[[ RECORDS FOR THE EXERCISE, beginning ]]

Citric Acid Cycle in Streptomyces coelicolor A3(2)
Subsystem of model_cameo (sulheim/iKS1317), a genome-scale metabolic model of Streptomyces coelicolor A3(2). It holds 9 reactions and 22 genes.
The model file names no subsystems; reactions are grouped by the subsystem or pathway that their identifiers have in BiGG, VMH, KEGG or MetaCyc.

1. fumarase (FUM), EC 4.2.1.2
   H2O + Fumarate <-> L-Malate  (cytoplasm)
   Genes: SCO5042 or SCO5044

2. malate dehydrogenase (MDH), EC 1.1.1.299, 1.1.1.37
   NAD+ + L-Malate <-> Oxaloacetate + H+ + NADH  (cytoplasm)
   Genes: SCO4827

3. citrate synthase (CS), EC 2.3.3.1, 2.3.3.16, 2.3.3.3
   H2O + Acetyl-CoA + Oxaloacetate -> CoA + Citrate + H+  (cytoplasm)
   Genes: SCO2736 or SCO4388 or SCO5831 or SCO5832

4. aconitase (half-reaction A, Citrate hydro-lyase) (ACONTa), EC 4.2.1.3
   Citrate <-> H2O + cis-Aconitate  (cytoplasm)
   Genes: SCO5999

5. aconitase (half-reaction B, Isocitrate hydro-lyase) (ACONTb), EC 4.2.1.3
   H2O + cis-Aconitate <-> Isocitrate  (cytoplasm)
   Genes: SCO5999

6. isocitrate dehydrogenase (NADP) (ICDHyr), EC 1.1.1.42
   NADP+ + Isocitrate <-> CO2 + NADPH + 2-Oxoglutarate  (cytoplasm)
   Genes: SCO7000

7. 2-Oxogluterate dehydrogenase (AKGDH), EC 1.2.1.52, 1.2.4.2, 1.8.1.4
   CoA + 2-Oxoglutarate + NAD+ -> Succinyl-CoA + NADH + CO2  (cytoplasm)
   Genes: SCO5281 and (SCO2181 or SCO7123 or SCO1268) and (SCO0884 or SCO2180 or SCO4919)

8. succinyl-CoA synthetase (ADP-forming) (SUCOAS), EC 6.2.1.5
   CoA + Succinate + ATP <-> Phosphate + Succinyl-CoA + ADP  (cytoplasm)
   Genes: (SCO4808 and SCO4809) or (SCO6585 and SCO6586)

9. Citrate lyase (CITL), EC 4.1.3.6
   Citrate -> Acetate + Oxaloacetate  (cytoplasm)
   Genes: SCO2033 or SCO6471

[[ RECORDS FOR THE EXERCISE, end ]]
[[ RECORDS FOR THE EXERCISE, beginning ]]

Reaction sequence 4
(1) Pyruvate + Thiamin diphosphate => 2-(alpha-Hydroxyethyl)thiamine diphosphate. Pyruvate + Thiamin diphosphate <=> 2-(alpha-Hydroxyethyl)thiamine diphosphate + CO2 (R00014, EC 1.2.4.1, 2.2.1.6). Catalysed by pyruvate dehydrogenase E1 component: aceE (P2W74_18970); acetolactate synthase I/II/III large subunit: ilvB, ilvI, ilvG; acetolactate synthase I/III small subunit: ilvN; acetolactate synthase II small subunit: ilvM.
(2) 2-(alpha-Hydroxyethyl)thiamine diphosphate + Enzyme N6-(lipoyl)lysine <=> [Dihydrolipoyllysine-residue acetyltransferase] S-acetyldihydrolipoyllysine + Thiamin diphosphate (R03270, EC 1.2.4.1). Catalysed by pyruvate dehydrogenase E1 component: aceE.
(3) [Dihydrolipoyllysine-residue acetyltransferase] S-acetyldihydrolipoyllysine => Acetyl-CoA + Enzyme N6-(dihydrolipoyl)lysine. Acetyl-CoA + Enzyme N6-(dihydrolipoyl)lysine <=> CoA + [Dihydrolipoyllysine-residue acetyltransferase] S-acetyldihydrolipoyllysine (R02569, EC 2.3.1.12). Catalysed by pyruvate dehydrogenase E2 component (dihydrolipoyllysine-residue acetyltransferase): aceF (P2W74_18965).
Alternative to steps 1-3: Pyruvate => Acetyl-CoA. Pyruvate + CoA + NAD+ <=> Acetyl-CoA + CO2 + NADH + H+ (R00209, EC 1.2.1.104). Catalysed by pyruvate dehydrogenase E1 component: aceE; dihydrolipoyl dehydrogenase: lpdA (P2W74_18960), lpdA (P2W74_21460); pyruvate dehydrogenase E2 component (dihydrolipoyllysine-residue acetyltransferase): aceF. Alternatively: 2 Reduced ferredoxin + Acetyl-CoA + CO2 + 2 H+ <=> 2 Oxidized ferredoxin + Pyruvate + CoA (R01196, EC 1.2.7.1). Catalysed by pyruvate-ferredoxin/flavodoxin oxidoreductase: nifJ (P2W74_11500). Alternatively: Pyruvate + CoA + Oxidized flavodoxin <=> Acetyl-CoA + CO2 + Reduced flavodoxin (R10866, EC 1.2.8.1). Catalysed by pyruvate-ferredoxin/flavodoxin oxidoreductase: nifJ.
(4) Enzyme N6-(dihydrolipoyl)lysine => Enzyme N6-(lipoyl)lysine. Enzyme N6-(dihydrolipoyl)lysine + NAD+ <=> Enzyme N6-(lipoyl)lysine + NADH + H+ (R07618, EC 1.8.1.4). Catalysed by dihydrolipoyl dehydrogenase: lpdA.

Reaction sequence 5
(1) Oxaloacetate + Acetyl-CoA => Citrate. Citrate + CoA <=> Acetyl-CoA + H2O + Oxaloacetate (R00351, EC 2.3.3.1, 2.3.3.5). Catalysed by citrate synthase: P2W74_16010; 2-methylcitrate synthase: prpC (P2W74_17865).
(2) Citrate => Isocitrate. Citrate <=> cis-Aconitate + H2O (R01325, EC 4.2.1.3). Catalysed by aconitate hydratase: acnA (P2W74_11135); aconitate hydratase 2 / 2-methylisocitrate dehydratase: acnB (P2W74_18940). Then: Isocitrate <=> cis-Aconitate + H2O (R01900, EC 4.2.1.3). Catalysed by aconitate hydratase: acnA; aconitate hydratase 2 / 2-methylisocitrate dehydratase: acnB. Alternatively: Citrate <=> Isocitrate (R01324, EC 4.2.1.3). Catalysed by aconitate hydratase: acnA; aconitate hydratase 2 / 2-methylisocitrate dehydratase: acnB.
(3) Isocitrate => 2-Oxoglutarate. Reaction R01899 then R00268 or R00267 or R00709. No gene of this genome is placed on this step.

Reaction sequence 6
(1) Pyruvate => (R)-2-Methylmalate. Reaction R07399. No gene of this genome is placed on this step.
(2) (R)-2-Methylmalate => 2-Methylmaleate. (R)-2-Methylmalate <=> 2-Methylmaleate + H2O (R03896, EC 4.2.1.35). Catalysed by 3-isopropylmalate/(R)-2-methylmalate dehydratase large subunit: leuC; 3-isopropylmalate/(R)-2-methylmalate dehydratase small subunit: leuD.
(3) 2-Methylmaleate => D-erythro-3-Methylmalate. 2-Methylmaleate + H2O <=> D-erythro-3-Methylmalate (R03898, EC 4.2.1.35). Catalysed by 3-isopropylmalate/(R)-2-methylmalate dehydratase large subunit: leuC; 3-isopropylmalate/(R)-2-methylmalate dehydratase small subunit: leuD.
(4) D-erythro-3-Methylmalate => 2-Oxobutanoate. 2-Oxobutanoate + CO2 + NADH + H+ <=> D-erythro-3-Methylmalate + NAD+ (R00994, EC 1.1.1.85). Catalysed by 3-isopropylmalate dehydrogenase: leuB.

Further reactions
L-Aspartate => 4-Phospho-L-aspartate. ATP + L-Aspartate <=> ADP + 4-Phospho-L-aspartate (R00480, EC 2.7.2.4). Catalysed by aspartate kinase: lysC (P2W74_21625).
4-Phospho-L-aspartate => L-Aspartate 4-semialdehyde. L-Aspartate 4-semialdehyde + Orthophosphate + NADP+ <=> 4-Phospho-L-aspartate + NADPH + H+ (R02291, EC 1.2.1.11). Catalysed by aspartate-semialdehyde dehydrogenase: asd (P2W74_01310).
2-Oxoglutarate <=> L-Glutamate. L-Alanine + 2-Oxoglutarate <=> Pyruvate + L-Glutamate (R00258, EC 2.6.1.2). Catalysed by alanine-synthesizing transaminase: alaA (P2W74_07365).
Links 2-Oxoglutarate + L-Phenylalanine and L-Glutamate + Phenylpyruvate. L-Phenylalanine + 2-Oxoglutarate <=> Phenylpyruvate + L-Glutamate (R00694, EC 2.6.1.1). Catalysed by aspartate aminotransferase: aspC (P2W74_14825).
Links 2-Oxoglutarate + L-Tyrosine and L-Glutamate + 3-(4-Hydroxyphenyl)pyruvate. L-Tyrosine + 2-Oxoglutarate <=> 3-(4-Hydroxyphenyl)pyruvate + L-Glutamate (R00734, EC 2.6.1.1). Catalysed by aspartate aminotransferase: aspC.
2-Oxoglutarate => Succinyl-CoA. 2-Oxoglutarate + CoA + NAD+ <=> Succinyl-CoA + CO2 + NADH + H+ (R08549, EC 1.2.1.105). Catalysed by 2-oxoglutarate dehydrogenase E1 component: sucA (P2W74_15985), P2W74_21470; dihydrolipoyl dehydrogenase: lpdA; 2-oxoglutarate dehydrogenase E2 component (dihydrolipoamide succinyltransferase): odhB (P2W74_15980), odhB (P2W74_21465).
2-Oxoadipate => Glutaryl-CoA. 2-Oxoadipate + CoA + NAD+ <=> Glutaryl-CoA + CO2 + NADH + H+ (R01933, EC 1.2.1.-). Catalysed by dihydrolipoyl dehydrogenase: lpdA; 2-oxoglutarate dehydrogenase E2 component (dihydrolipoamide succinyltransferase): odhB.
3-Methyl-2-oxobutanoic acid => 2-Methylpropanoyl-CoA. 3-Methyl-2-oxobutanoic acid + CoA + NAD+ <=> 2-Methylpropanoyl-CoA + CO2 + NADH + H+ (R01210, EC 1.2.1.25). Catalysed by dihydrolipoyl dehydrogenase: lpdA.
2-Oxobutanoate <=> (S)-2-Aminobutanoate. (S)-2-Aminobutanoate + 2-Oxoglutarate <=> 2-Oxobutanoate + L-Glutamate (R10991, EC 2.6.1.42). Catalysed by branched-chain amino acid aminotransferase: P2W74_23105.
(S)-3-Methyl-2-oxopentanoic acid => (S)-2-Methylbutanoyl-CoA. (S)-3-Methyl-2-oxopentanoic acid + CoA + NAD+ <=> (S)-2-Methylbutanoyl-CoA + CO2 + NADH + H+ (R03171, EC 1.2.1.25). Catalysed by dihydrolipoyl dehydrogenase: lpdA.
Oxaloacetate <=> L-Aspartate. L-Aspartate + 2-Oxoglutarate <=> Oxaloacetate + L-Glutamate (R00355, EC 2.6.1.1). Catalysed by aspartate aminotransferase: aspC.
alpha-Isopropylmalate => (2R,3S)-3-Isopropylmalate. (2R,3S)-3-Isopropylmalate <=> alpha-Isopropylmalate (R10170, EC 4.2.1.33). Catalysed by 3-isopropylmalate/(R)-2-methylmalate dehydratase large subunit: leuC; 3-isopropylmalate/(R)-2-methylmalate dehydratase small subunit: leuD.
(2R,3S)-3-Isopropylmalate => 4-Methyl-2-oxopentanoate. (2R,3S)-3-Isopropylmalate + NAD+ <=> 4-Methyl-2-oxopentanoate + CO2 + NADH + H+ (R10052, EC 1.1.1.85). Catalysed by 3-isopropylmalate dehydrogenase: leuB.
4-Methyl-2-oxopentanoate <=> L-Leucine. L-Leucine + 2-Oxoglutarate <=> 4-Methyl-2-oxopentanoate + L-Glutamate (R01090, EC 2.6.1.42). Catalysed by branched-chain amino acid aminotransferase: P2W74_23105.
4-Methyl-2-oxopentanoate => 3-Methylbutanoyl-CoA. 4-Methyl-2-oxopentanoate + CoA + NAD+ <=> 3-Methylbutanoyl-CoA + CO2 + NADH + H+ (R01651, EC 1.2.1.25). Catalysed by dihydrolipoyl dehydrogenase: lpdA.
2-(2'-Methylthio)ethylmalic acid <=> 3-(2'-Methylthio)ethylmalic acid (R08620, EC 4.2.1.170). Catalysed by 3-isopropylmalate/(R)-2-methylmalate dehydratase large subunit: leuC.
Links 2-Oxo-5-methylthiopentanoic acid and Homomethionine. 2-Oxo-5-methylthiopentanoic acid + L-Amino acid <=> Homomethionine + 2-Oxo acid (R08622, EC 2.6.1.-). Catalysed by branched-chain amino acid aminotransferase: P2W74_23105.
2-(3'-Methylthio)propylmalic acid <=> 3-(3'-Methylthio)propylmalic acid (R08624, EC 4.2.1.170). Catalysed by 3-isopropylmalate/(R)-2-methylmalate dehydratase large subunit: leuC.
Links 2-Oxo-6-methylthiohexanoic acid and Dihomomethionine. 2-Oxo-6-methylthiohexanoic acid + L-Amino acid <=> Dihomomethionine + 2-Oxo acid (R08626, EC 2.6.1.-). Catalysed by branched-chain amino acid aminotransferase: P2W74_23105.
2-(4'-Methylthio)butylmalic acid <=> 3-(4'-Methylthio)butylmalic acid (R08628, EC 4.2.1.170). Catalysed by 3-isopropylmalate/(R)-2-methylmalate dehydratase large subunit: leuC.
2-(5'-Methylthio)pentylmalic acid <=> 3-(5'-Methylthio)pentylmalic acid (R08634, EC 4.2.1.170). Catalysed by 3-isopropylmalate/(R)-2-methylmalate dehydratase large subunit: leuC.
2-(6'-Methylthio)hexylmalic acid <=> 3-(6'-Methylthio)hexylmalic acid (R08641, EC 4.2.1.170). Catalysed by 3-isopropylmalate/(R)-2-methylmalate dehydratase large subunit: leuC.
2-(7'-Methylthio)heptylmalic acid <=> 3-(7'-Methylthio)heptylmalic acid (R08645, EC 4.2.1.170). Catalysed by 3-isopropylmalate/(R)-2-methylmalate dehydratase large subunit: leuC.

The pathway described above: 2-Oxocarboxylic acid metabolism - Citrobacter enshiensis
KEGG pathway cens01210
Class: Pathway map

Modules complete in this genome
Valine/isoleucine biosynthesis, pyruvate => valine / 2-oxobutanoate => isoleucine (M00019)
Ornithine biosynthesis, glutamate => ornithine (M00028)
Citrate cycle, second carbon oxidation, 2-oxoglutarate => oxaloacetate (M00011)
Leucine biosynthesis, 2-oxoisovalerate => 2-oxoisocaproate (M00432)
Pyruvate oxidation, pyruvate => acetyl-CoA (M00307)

[[ RECORDS FOR THE EXERCISE, end ]]

» TRY IT:
Search the data above for the word "oxidation", then gather each line in which it appears.

» EXPECTED ANSWER:
Citrate cycle, second carbon oxidation, 2-oxoglutarate => oxaloacetate (M00011)
Pyruvate oxidation, pyruvate => acetyl-CoA (M00307)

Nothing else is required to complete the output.